= Brief =
Could you please find each line in the records that contains the word "activity" and copy it?
------ Provided records
Gene list: daz
Species: Homo sapiens
Database: Harmonizome dataset GeneRIF Biological Term Annotations
Set type: biological term
Association: gene-biological term associations from literature-supported statements describing functions of genes
Measurement: association by literature curation

Genes (12):
- BOLL (boule RNA binding protein)
- DAZ4 (deleted in azoospermia 4)
- DAZ1 (deleted in azoospermia 1)
- MAPK1 (mitogen-activated protein kinase 1)
- DAZL (deleted in azoospermia like)
- PRM2 (protamine 2)
- DZIP1 (DAZ interacting zinc finger protein 1)
- DAZ2 (deleted in azoospermia 2)
- SRY (sex determining region Y)
- RBMY1A1 (RNA binding motif protein Y-linked family 1 member A1)
- DAZAP1 (DAZ associated protein 1)
- DAZ3 (deleted in azoospermia 3)
Structure: sensillum of sacculus
Species: Drosophila melanogaster
Database: Alliance of Genome Resources curated wild-type expression
Description: Any sensillum (FBbt:00007152) that is part of some sacculus (FBbt:00004179).
Identifier: FBbt:00110027
Parent terms: is a antennal segment 3 sense organ; is a adult antennal sensillum; part of sacculus
Child terms with annotated genes: sensillum of sacculus chamber III (3); sensillum of sacculus chamber II (3); sensillum of sacculus chamber I (3)

Genes expressed here (3):
- eys (eyes shut): (adult stage, immunohistochemistry) PMID:19135896; (adult stage, immunohistochemistry) PMID:21964331; 1 more
- Obp59a (Odorant-binding protein 59a): (adult stage, in situ reporter) PMID:30230472
- Ir25a (Ionotropic receptor 25a): (adult stage, RNA in situ) PMID:19135896

Further genes annotated to more specific terms (5):
Amt, Ir8a, Ir21a, Ir64a, Ir40a
Organism: Homo sapiens
Source: GenCC gene-disease validity submissions

Genes (1):
- ADAMTS10 (ADAM metallopeptidase with thrombospondin type 1 motif 10): moderate (autosomal recessive, Ambry Genetics); strong (autosomal recessive, Labcorp Genetics (formerly Invitae)) PMID:15368195 PMID:18567016; definitive (autosomal recessive, G2P) PMID:15368195 PMID:25469541; strong (autosomal recessive, PanelApp Australia) PMID:15368195 PMID:18567016

Disease: Weill-Marchesani syndrome 1
Identifier: MONDO:0010194
GO term: serotonin receptor activity
Species: Homo sapiens
Database: Gene Ontology annotations
Description: Combining with the biogenic amine serotonin and transmitting a signal across a membrane by activating some effector activity. Serotonin (5-hydroxytryptamine) is a neurotransmitter and hormone found in vertebrates and invertebrates.
Identifier: GO:0099589
Parent terms: is a transmembrane signaling receptor activity
Child terms with annotated genes: serotonin-gated monoatomic cation channel activity (5)
Aspect: molecular function
Evidence codes: IDA direct assay

Genes annotated directly (1):
- HTR4 (5-hydroxytryptamine receptor 4): enables, IDA (part of large intestinal transit; occurs in smooth muscle cell of colon; occurs in plasma membrane) PMID:33481771

Further genes annotated to more specific terms (5):
HTR3B, HTR3E, HTR3D, HTR3A, HTR3C
# lower jaw alveolar sulcus

Organism: Mus musculus
Source: Alliance of Genome Resources curated wild-type expression
Aspect: anatomical structure

Genes expressed here (10):
- Dhrs7 (dehydrogenase/reductase 7): (TS23, RNA in situ) PMID:21267068
- Dpyd (dihydropyrimidine dehydrogenase): (TS23, RNA in situ) PMID:21267068
- Fam20c (FAM20C, golgi associated secretory pathway kinase): (TS22, immunohistochemistry) PMID:20644212; (TS27, RNA in situ) PMID:20644212; 3 more
- Far2 (fatty acyl CoA reductase 2): (TS23, RNA in situ) PMID:21267068
- Mmp13 (matrix metallopeptidase 13): (TS23, RNA in situ) PMID:21267068
- Postn (periostin, osteoblast specific factor): (TS28, immunohistochemistry) PMID:15386274; (TS25, immunohistochemistry) PMID:15386274
- Socs6 (suppressor of cytokine signaling 6): (TS23, RNA in situ) PMID:21267068
- Tmem59 (transmembrane protein 59): (TS23, RNA in situ) PMID:21267068
- Xbp1 (X-box binding protein 1): (TS22, RNA in situ) PMID:7693055
- Zfhx3 (zinc finger homeobox 3): (TS21, RNA in situ) PMID:39320016

Identifier: EMAPA:18291
Parent terms: is a alveolar sulcus; part of lower jaw
Organism: Mus musculus
Source: Gene Ontology annotations
Aspect: biological process
Further genes annotated only to more specific terms: 993
Evidence codes: IBA biological aspect of ancestor; IDA direct assay; IEA electronic annotation; IGI genetic interaction; IMP mutant phenotype; ISO sequence orthology; ISS sequence or structural similarity; NAS non-traceable author statement; TAS traceable author statement

Genes annotated directly (102):
- Asxl1 (ASXL transcriptional regulator 1): acts upstream of or within, IMP PMID:19861679 | involved in, IBA
- Bcl2 (B cell leukemia/lymphoma 2): acts upstream of or within, IMP PMID:8170972
- Blvrb (biliverdin reductase B): acts upstream of or within, IMP (occurs in spleen) PMID:33359909
- Bmp2 (bone morphogenetic protein 2): acts upstream of or within, IMP PMID:8898212
- Bmp7 (bone morphogenetic protein 7): acts upstream of or within, IMP PMID:7590254
- Crkl (Crk like proto-oncogene, adaptor protein): acts upstream of or within, IMP PMID:11242111
- Cul1 (cullin 1): acts upstream of or within, IMP PMID:10508527
- Cxcr4 (C-X-C motif chemokine receptor 4): involved in, TAS PMID:9634237
- Dll1 (delta like canonical Notch ligand 1): involved in, NAS PMID:10473134
- E2f4 (E2F transcription factor 4): acts upstream of or within, IMP PMID:10983976; IMP PMID:10983977
- E2f5 (E2F transcription factor 5): acts upstream of or within, IMP PMID:9553039
- Efnb2 (ephrin B2): acts upstream of or within, IMP PMID:15223334
- Ep300 (E1A binding protein p300): acts upstream of or within, IMP PMID:14517255
- Ephb2 (Eph receptor B2): acts upstream of or within, IMP PMID:15223334
- Ereg (epiregulin): involved in, TAS PMID:9337852
- Eya1 (EYA transcriptional coactivator and phosphatase 1): acts upstream of or within, IMP PMID:12070080
- Fgf10 (fibroblast growth factor 10): acts upstream of or within, IMP PMID:10964474; IMP PMID:12615071; IDA PMID:14651921; IMP PMID:15843416
- Fgfr2 (fibroblast growth factor receptor 2): acts upstream of or within, IMP PMID:12666202
- Fli1 (Fli1 proto-oncogene, ETS transcription factor): acts upstream of or within, IMP PMID:10981960
- Foxf1 (forkhead box F1): acts upstream of or within, IMP PMID:11809759 | involved in, IBA
- Gamt (guanidinoacetate methyltransferase): acts upstream of or within, IMP PMID:15028668
- Gdf11 (growth differentiation factor 11): acts upstream of or within, IMP PMID:15548585
- Gmnn (geminin): acts upstream of or within, IDA PMID:9671596
- Gpc3 (glypican 3): acts upstream of or within, IMP PMID:9853964
- Grem1 (gremlin 1, DAN family BMP antagonist): acts upstream of or within, IMP PMID:15198975
- Gsk3b (glycogen synthase kinase 3 beta): acts upstream of or within, IMP PMID:10894547
- Hhex (hematopoietically expressed homeobox): acts upstream of or within, IMP PMID:14736744
- Hhip (Hedgehog-interacting protein): acts upstream of or within, IMP PMID:12917290
- Hoxa13 (homeobox A13): acts upstream of or within, IMP PMID:10210434
- Hoxa3 (homeobox A3): acts upstream of or within, IMP PMID:15100241
- Ift88 (intraflagellar transport 88): acts upstream of or within, IMP PMID:15226261
- Igf1r (insulin-like growth factor I receptor): acts upstream of or within, IMP PMID:12101187
- Igf2 (insulin-like growth factor 2): acts upstream of or within, IMP PMID:12101187
- Insr (insulin receptor): acts upstream of or within, IMP PMID:12101187
- Jag1 (jagged 1): acts upstream of or within, IMP PMID:11181574
- Lama5 (laminin, alpha 5): acts upstream of or within, IMP PMID:12743034
- Lhx4 (LIM homeobox protein 4): acts upstream of or within, IMP PMID:12183375
- Mapk1 (mitogen-activated protein kinase 1): acts upstream of or within, IDA PMID:11684667
- Mapk3 (mitogen-activated protein kinase 3): acts upstream of or within, IDA PMID:11684667
- Med1 (mediator complex subunit 1): acts upstream of or within, IMP PMID:10747854
- Ndst1 (N-deacetylase/N-sulfotransferase (heparan glucosaminyl) 1): acts upstream of or within, IMP PMID:10664446; IMP PMID:10852901
- Nek8 (NIMA (never in mitosis gene a)-related expressed kinase 8): involved in, IEA; ISO
- Nkx2-1 (NK2 homeobox 1): acts upstream of or within, IMP PMID:8557195
- Nlrp5 (NLR family, pyrin domain containing 5): acts upstream of or within, IMP PMID:10754103
- Notch2 (notch 2): involved in, TAS PMID:12496659; IEA
- Otx2 (orthodenticle homeobox 2): acts upstream of or within, IMP PMID:14625556
- Palb2 (partner and localizer of BRCA2): acts upstream of or within, IMP PMID:20484223
- Pax1 (paired box 1): acts upstream of or within, TAS PMID:10197584
- Pax4 (paired box 4): acts upstream of or within, TAS PMID:10197584
- Pax5 (paired box 5): acts upstream of or within, TAS PMID:10197584
- Pax7 (paired box 7): acts upstream of or within, TAS PMID:10197584
- Pax8 (paired box 8): acts upstream of or within, TAS PMID:10197584
- Pax9 (paired box 9): acts upstream of or within, TAS PMID:10197584
- Pbx1 (pre B cell leukemia homeobox 1): acts upstream of or within, IMP PMID:11912494 | involved in, IBA
- Pdgfa (platelet derived growth factor, alpha): acts upstream of or within, IMP PMID:14522834; IGI with Pdgfc PMID:15361870
- Pdgfc (platelet-derived growth factor, C polypeptide): acts upstream of or within, IGI with Pdgfa PMID:15361870; IMP PMID:15361870
- Pdgfra (platelet derived growth factor receptor, alpha polypeptide): acts upstream of or within, IMP PMID:10806482
- Phlda2 (pleckstrin homology like domain, family A, member 2): acts upstream of or within, IMP PMID:12032310
- Pitx2 (paired-like homeodomain transcription factor 2): acts upstream of or within, IMP PMID:10572050 | involved in, IEA
- Pnpla6 (patatin-like phospholipase domain containing 6): acts upstream of or within, IMP PMID:14749382
- Prickle1 (prickle planar cell polarity protein 1): involved in, IMP PMID:33144400
- Prkar1a (protein kinase, cAMP dependent regulatory, type I, alpha): acts upstream of or within, TAS PMID:7775586
- Prkar1b (protein kinase, cAMP dependent regulatory, type I beta): acts upstream of or within, TAS PMID:7775586
- Prop1 (paired like homeodomain factor 1): acts upstream of or within, IMP PMID:12183375; IMP PMID:15459176
- Ptch1 (patched 1): acts upstream of or within, IMP PMID:12917290
- Rdh10 (retinol dehydrogenase 10 (all-trans)): acts upstream of or within, IMP PMID:17473173
- Rela (Rela proto-oncogene, NFKB subunit): acts upstream of or within, IMP PMID:9120401
- Slc26a4 (solute carrier family 26, member 4): acts upstream of or within, ISS PMID:10449762
- Slit3 (slit guidance ligand 3): acts upstream of or within, IMP PMID:14550534; IGI with Slit1 PMID:15091338; IGI with Slit2 PMID:15091338
- Smarcc1 (SWI/SNF related BAF chromatin remodeling complex subunit C1): acts upstream of or within, IMP PMID:11604513
- Sox3 (SRY (sex determining region Y)-box 3): acts upstream of or within, IMP PMID:14981518
- Sycp2 (synaptonemal complex protein 2): acts upstream of or within, IMP PMID:16717126
- Tbx3 (T-box 3): acts upstream of or within, ISO PMID:9207801
- Tcf21 (transcription factor 21): acts upstream of or within, IMP PMID:10944221
- Tgfb1 (transforming growth factor, beta 1): acts upstream of or within, TAS PMID:8421714 | involved in, IEA
- Tgfb3 (transforming growth factor, beta 3): acts upstream of or within, IMP PMID:14697364 | involved in, IEA
- Tgfbr2 (transforming growth factor, beta receptor II): involved in, ISO
- Tgm1 (transglutaminase 1, K polypeptide): acts upstream of or within, IMP PMID:10567386
- Th (tyrosine hydroxylase): acts upstream of or within, IMP PMID:7715703
- Thra (thyroid hormone receptor alpha): acts upstream of or within, IMP PMID:9927422
- Thrb (thyroid hormone receptor beta): acts upstream of or within, IMP PMID:9927422
- Tnf (tumor necrosis factor): acts upstream of or within, IMP PMID:8879212
- Tnfsf11 (tumor necrosis factor (ligand) superfamily, member 11): acts upstream of or within, IMP PMID:9950424
- Traf6 (TNF receptor-associated factor 6): acts upstream of or within, IMP PMID:15705807
- Treh (trehalase (brush-border membrane glycoprotein)): involved in, ISO; IEA
- Trp63 (transformation related protein 63): acts upstream of or within, IMP PMID:10227294
- Tymp (thymidine phosphorylase): acts upstream of or within, TAS PMID:10229200
- Vdr (vitamin D (1,25-dihydroxyvitamin D3) receptor): acts upstream of or within, IMP PMID:9241280
- Vegfc (vascular endothelial growth factor C): acts upstream of or within, IMP PMID:14634646
- Wnt1 (WNT family member 1): acts upstream of or within, TAS PMID:9889131 | involved in, IEA
- Wnt10a (WNT family member 10A): acts upstream of or within, TAS PMID:9889131 | involved in, IEA
- Wnt10b (WNT family member 10B): acts upstream of or within, TAS PMID:9889131 | involved in, IEA
- Wnt11 (WNT family member 11): acts upstream of or within, TAS PMID:9889131 | involved in, IEA
- Wnt2b (wingless-type MMTV integration siteWNT): acts upstream of or within, TAS PMID:9889131 | involved in, IEA
- Wnt3 (WNT family member 3): acts upstream of or within, TAS PMID:9889131 | involved in, IEA
- Wnt3a (WNT family member 3A): acts upstream of or within, TAS PMID:9889131 | involved in, IEA
- Wnt5a (WNT family member 5A): acts upstream of or within, TAS PMID:9889131 | involved in, IEA
- Wnt5b (WNT family member 5B): acts upstream of or within, TAS PMID:9889131 | involved in, IEA
- Wnt6 (WNT family member 6): acts upstream of or within, TAS PMID:9889131 | involved in, IEA
- Wnt7a (WNT family member 7A): acts upstream of or within, TAS PMID:9889131 | involved in, IEA
- Wnt8b (WNT family member 8B): acts upstream of or within, TAS PMID:9889131 | involved in, IEA
- Wnt9b (WNT family member 9B): acts upstream of or within, TAS PMID:9889131

Genes annotated directly: involved in, IBA (9):
- Asxl2 (ASXL transcriptional regulator 2)
- Asxl3 (ASXL transcriptional regulator 3)
- Foxf2 (forkhead box F2)
- Meis1 (Meis homeobox 1)
- Meis2 (Meis homeobox 2)
- Meis3 (Meis homeobox 3)
- Pbx2 (pre B cell leukemia homeobox 2)
- Pbx3 (pre B cell leukemia homeobox 3)
- Pbx4 (pre B cell leukemia homeobox 4)

Genes annotated directly: involved in, IEA (12):
Col9a1 Fat3 Fbn2 Pkd1 Sfrp4 Tcap Tgfb2 Wnt16 Wnt2 Wnt4 Wnt7b Wnt8a

GO term: animal organ morphogenesis
Morphogenesis of an animal organ. An organ is defined as a tissue or set of tissues that work together to perform a specific function or functions. Morphogenesis is the process in which anatomical structures are generated and organized. Organs are commonly observed as visibly distinct structures, but may also exist as loosely associated clusters of cells that work together to perform a specific function or functions.
Identifier: GO:0009887
Parent terms: is a anatomical structure morphogenesis; part of animal organ development
Child terms with annotated genes: heart morphogenesis (301); specification of animal organ position (3); gland morphogenesis (123); genitalia morphogenesis (17); gonad morphogenesis (3); odontogenesis (132); skin morphogenesis (13); establishment of animal organ orientation (2); embryonic organ morphogenesis (344); muscle organ morphogenesis (95); animal organ formation (42); skeletal system morphogenesis (265); brain morphogenesis (46); trabecula formation (25); bone morphogenesis (117); lung morphogenesis (65); bronchus morphogenesis (2); trachea morphogenesis (12); cartilage morphogenesis (14); kidney morphogenesis (103); uterus morphogenesis (6); pancreas morphogenesis (4); mesenchyme morphogenesis (57); ureter morphogenesis (9); sensory organ morphogenesis (334); larynx morphogenesis (3)
microRNA set: HNRNPH1
Species: Homo sapiens
Database: miEAA, NPInter precursor

microRNAs (14):
hsa-mir-411, hsa-mir-6807, hsa-mir-32, hsa-mir-150, hsa-mir-137, hsa-mir-421, hsa-mir-30c-1, hsa-mir-194-2, hsa-mir-196a-2, hsa-mir-320a, hsa-mir-222, hsa-mir-181c, hsa-mir-29c, hsa-mir-181d
GO term: cellular response to mycotoxin
Species: Homo sapiens
Database: Gene Ontology annotations
Description: Any process that results in a change in state or activity of a cell (in terms of movement, secretion, enzyme production, gene expression, etc.) as a result of a mycotoxin stimulus. A mycotoxin is a toxic chemical substance produced by fungi.
Identifier: GO:0036146
Parent terms: is a response to mycotoxin; is a cellular response to toxic substance
Aspect: biological process
Evidence codes: IDA direct assay

Genes annotated directly (1):
- CERS1 (ceramide synthase 1): involved in, IDA PMID:12105227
------------
= Solution to the problem =
GO term: serotonin receptor activity
Description: Combining with the biogenic amine serotonin and transmitting a signal across a membrane by activating some effector activity. Serotonin (5-hydroxytryptamine) is a neurotransmitter and hormone found in vertebrates and invertebrates.
Parent terms: is a transmembrane signaling receptor activity
Child terms with annotated genes: serotonin-gated monoatomic cation channel activity (5)
Description: Any process that results in a change in state or activity of a cell (in terms of movement, secretion, enzyme production, gene expression, etc.) as a result of a mycotoxin stimulus. A mycotoxin is a toxic chemical substance produced by fungi.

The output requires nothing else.